If more nuclear warheads are deemed necessary in the near term, today’s Ohio-class submarines, whose missile loadouts were reduced to comply with the New START Treaty, could carry about 800 more warheads than they do today—twice as many as currently carried by U.S. ICBMs. In the longer term, the Pentagon could add to the planned 12 next-generation Columbia-class missile submarines or build more B-21s and cruise missiles for a fraction of Sentinel’s cost.
Dangerous
ICBMs sit in fixed, in-ground silos visible from space. Adversaries know exactly where they are. Sentinel proponents call this a virtue for two reasons.
First, they say these missile fields increase deterrence by raising the cost of a first nuclear strike on the U.S. homeland: they argue that an adversary would need to expend a large fraction of its nuclear arsenal to wipe out all 450 silos. This line of reasoning ignores the submarines, which could mount a counterattack no matter how many land-based missiles are destroyed.
Moreover, an attack on this “nuclear sponge” would incur horrific human costs. Millions of Americans living in ICBM-host states—Colorado, Montana, Nebraska, North Dakota, and Wyoming—would be subject to lethal fallout.

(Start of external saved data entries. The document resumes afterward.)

Paper: PMC9226030
Source: Rummagene, which extracts columns of genes from supplementary tables. Genes are given as human symbols even where the study used another organism, and not in the table's order.

Column: 41598_2022_14589_MOESM2_ESM.xlsx-List_of_dysregulated_transcript-Gene_Name
Caption: DESeq tool for analysis of differential expression of the transcripts. A total number of **1**  Supplementary Information 1
Genes (335): ABCC5, ACSM4, ACTB, ACTG1, ACTR1B, ADAMTS14, ADAMTS7, ADAP1, ADGRB2, ADORA2B, AFM, AGPAT2, AHNAK, AK8, AKAP12, AKT2, ANKRD9, APLP2, AQP7, ARHGAP4, ARHGAP8, ARHGEF11, ARID3A, ATF6B, ATRIP, ATXN7L2, BEGAIN, BFAR, BRD9, BTG1, C16orf82, C6orf132, C8orf74, CABYR, CACNG8, CACYBP, CAMKK1, CARM1, CARS2, CASZ1, CCDC174, CCDC181, CCDC186, CD34, CD74, CDC25A, CDC26, CDC34, CDYL2, CENPW, CEP41, CHD4, CHMP5, CIAPIN1, CIST1, CLEC16A, CNN2, COA8, COMMD9, COQ8A, CORO2A, CPSF7, CRY2, CSK, DDB2, DDX47, DDX5, DLG4, DNAJC2, DNM2, DTX3L, DUSP22, DYRK4, EEF2, EGLN2, EIF3M, ELAVL3, ELL, ENTR1, EP400, EPDR1, EPS15L1, ERMARD, EXOC3, FAM162A, FAM186A, FAM193A, FAM229A, FBN3, FBRSL1, FBXO15, FBXO31, FHDC1, FILIP1L, FOXJ2, FOXN1, FZD7, GANAB, GARIN2, GARIN3, GNB3, GRIN3B, GRK4, GRM6, GRM7, GRPEL1, GTPBP4, H3-3B, HCFC2, HDC, HMGB4, HNRNPA2B1, HNRNPL, HOXC8, HOXD13, IAPP, ICAM1, IFT122, IL17D, ILF3, INPP5K, INSRR, INTS3, IPMK, IQSEC1, JMJD4, JUNB, KHNYN, KIFC1, KLHL25, LDLRAD4, LEP, LGALS3, LHX5, LOXL1, LRFN3, LRP2BP, LRRC74A, LRRC8A, LUZP1, MAP3K12, MAP4K4, MEAK7, MED25, METTL25B, MIDN, MIER2, MLLT1, MNMIP1, MOCS1, MRPL21, MRPS22, MRPS25, MT-CO1, MT-CO2, MT-ND1, MT-ND2, MT-ND4, MT-ND5, MTSS2, MYBL2, MYBPHL, MYH7B, MYO15A, NAPB, NECAB3, NEK10, NEURL3, NFE2L2, NISCH, NKTR, NLRP13, NLRP3, NME9, NODAL, NOLC1, NQO2, NR1D2, NR2C1, NR2C2, NSUN4, NT5DC2, OC90, ODF2, OLFM2, OTUD4, PACSIN1, PADI2, PCBP1, PDGFRB, PELP1, PEMT, PEX1, PEX3, PFKFB4, PFN1, PHKA1, PHLDB3, PIGT, PIK3CG, PLAGL2, PLEKHM3, PLXDC1, PNPLA4, POLR1D, POLR2H, PPFIA4, PPIA, PPIE, PRDM4, PRDM8, PRDX6, PRKAG1, PRKCSH, PRKDC, PRMT8, PTPRF, PUS1, QDPR, RAB27A, RABEP2, RACK1, RAE1, RAMP1, RANGAP1, RECQL, RETREG3, RHOBTB2, RIC3, RIN3, RPL11, RPL14, RPL18A, RPL19, RPL3, RPL30, RPL31, RPL5, RPL8, RPLP0, RPS11, RPS12, RPS2, RPS28, RPS3, RPS8, RUNDC3A, SALL1, SAMD7, SBSN, SELENOI, SEMA7A, SEZ6, SF3B1, SFRP1, SFXN1, SH2D4A, SHISA5, SIN3B, SIRT3, SKIDA1, SLC24A1, SLC25A28, SLC35G2, SLC38A2, SLC7A1, SLC9C1, SMC1B, SMCP, SPATA32, SPI1, SPINT1, SRRM2, SS18, SSRP1, ST3GAL4, ST6GALNAC2, STAT5B, STEAP3, STK11IP, TAGLN2, TBL1X, TBL1XR1, TBX4, TCF25, TDG, TDRD9, TEX15, TEX264, TFCP2L1, TFG, THOC3, THTPA, TJP2, TLCD3A, TMEM221, TMEM242, TMEM33, TMOD1, TMSB10, TNRC6C, TPCN1, TPT1, TSHZ1, TSNARE1, TSSK6, TTF2, TTLL9, TTYH2, TUT7, TYRO3, UBALD2, UBP1, UBR4, UBTF, UPF1, VAC14, VRK1, VWA3A, WDR74, XPOT, ZC3H4, ZC3H8, ZER1, ZFR2, ZFYVE19, ZNF189, ZNF197, ZNF268, ZNF317, ZNF428, ZNF592, ZNF805, ZPR1, ZSCAN12

Column: 41598_2022_Article_14589.nxml--Gene
Caption: between high- and low-fertility bulls, we applied an integrated -omic approach and found that 50**4**  List of selected dysregulated genes used for correlating with in sperm functionalitySOCS2AKT1GCDHBDH1GUF1PMPCAACADSZBED8TFDP1NFIBPHBJUNB
Genes (19): ALYREF, APEH, BOLA3, CACYBP, DMRT1, FBXO28, FBXO32, HAAO, MIS12, POU5F1, PRKAB1, RPL12, SLC25A24, SPNS1, TAGLN, TGFB2, TMEM106C, TNFRSF1A, TXNDC9

Column: 41598_2022_Article_14589.nxml--Gene_name
Genes (12): ACADS, AKT1, BDH1, GCDH, GUF1, JUNB, NFIB, PHB1, PMPCA, SOCS2, TFDP1, ZBED8

Column: 41598_2022_14589_MOESM6_ESM.xlsx-Gene_regulation_Transcrip_vs_Pr-Gene_Name
Caption: study the proportion of transcripts that are translated in the spermatozoa. A total of **4**  Supplementary Information 5
Genes (181): ACADS, ACTL7B, ADA, ADCYAP1R1, ADISSP, AGTR1, AHCY, AIP, AKT1, ALKBH5, ALYREF, AP3M1, ARFGAP2, ASRGL1, ATG101, BCKDK, BCL2L2, BDH1, BLOC1S6, C10orf120, C18orf32, CABP4, CACYBP, CASP6, CCDC152, CCRL2, CD37, CD47, CDH5, CDK10, CHAD, CHCHD4, CLCN7, CLDN4, CNN2, CNPY3, CRYBA4, CSK, CSN2, CTSD, CXCL17, DCTN2, DDAH2, DDI1, DDX47, DGAT2, DNAAF1, DNAAF3, DNASE1L1, DRAP1, DYNC2LI1, EEF1G, EID2, EIF1AD, ELL3, ELMO3, ENTPD8, EPB42, ERMN, FAM110A, FAM228A, FBXO39, FGF5, FLOT1, FREY1, FSHB, GAL3ST1, GAL3ST3, GARIN2, GCDH, GNPDA1, GPR183, GPR39, GPRC5C, GRK1, GTSF1, GUF1, HAAO, HNRNPH2, HRG, HSD17B6, IKBIP, IL2RA, INA, IRF1, ISG20L2, ISOC2, ITIH4, JUNB, KRT26, KRT83, LECT2, LHX9, LSM4, MAPK13, MARCKSL1, MED30, MIER2, MINDY1, MIS12, MRPL38, NDUFV1, NECAP2, NFIB, NIT2, NUBP1, NXPH1, OARD1, P2RY1, PAFAH1B2, PANK3, PCID2, PFKL, PFN1, PGM1, PHB1, PIGW, PIH1D1, PIP4K2C, PLET1, PLPPR2, PM20D1, PMEL, PMF1, PMPCA, PNPO, POLR3K, PPM1B, PPP1R1B, PPP1R7, PRKAB1, PRSS37, PSMB6, PXMP4, PYCR1, PYCR3, RAD51D, RPL7, RPP40, RPS27A, RPSA, RSL1D1, RSPO3, SASH3, SCRN3, SEC22C, SIRAL1, SLC22A16, SLC25A4, SLC2A3, SLC30A3, SMARCD2, SMPDL3A, SMTNL2, SOCS2, SPATA22, SPC25, SPSB3, TAGLN, TBC1D7, TEKT4, TFDP1, THTPA, TIMM21, TIMM22, TIMP4, TKTL1, TMEM175, TMEM53, TMEM81, TNFRSF1A, TUBG2, TXNDC9, UTS2R, VEGFB, VGF, WDR55, WDR74, XRCC3, ZBED8, ZPR1

Column: 41598_2022_14589_MOESM6_ESM.xlsx-Significantly_common_Tr_Vs_Pr-Gene_name
Caption: study the proportion of transcripts that are translated in the spermatozoa. A total of **4**  Supplementary Information 5
Genes (11): CACYBP, CNN2, CSK, DDX47, GARIN2, JUNB, MIER2, PFN1, THTPA, WDR74, ZPR1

Depending upon the direction of the wind, virtually everyone in the continental United States, Canada, and northern Mexico would be at some risk of receiving a lethal dose of radiation. (If Sentinel is not cancelled, Congress and the administration should at least require and release a full assessment of the potential effects of attacks on the ICBM silos.)
Second, proponents say the ICBM force is the “most responsive” leg of the triad because it is kept on a hair-trigger posture, lest it be wiped out in an enemy first strike. Again, this ignores the submarines, which stand no less ready.
This attempt to make a virtue of vulnerability also ignores the terrible risk that these missiles might be launched by mistake. When warned of an incoming strike, the president has only about seven minutes to decide whether to launch the ICBMs. This leaves very little time for deliberation or verification of the attack. In the past, there have been mistaken alerts of incoming nuclear attacks that could have triggered a U.S. launch.
Currently, neither the House or Senate Armed Services Committees are planning hearings on the Sentinel cost overrun or on alternatives to proceeding with the program. The Bicameral Nuclear Weapons and Arms Control Caucus therefore plans to hold an unofficial hearing in July. The Armed Services Committees and the administration too should consider the alternatives instead of charging blindly ahead. We believe that they would find canceling Sentinel is the only reasonable path to reducing the risk of accidental nuclear war and cutting back the endless spiral of increasing nuclear costs.
Dr. Sébastien Philippe is a Research Scholar in the Program on Science and Global Security at Princeton University.
Sharon K. Weiner is an Associate Professor at the School of International Service, American University and a visiting researcher at the Program on Science and Global Security, Princeton University.
Frank N. von Hippel is a senior research physicist and professor of public and international affairs emeritus with Princeton’s Program on Science & Global Security.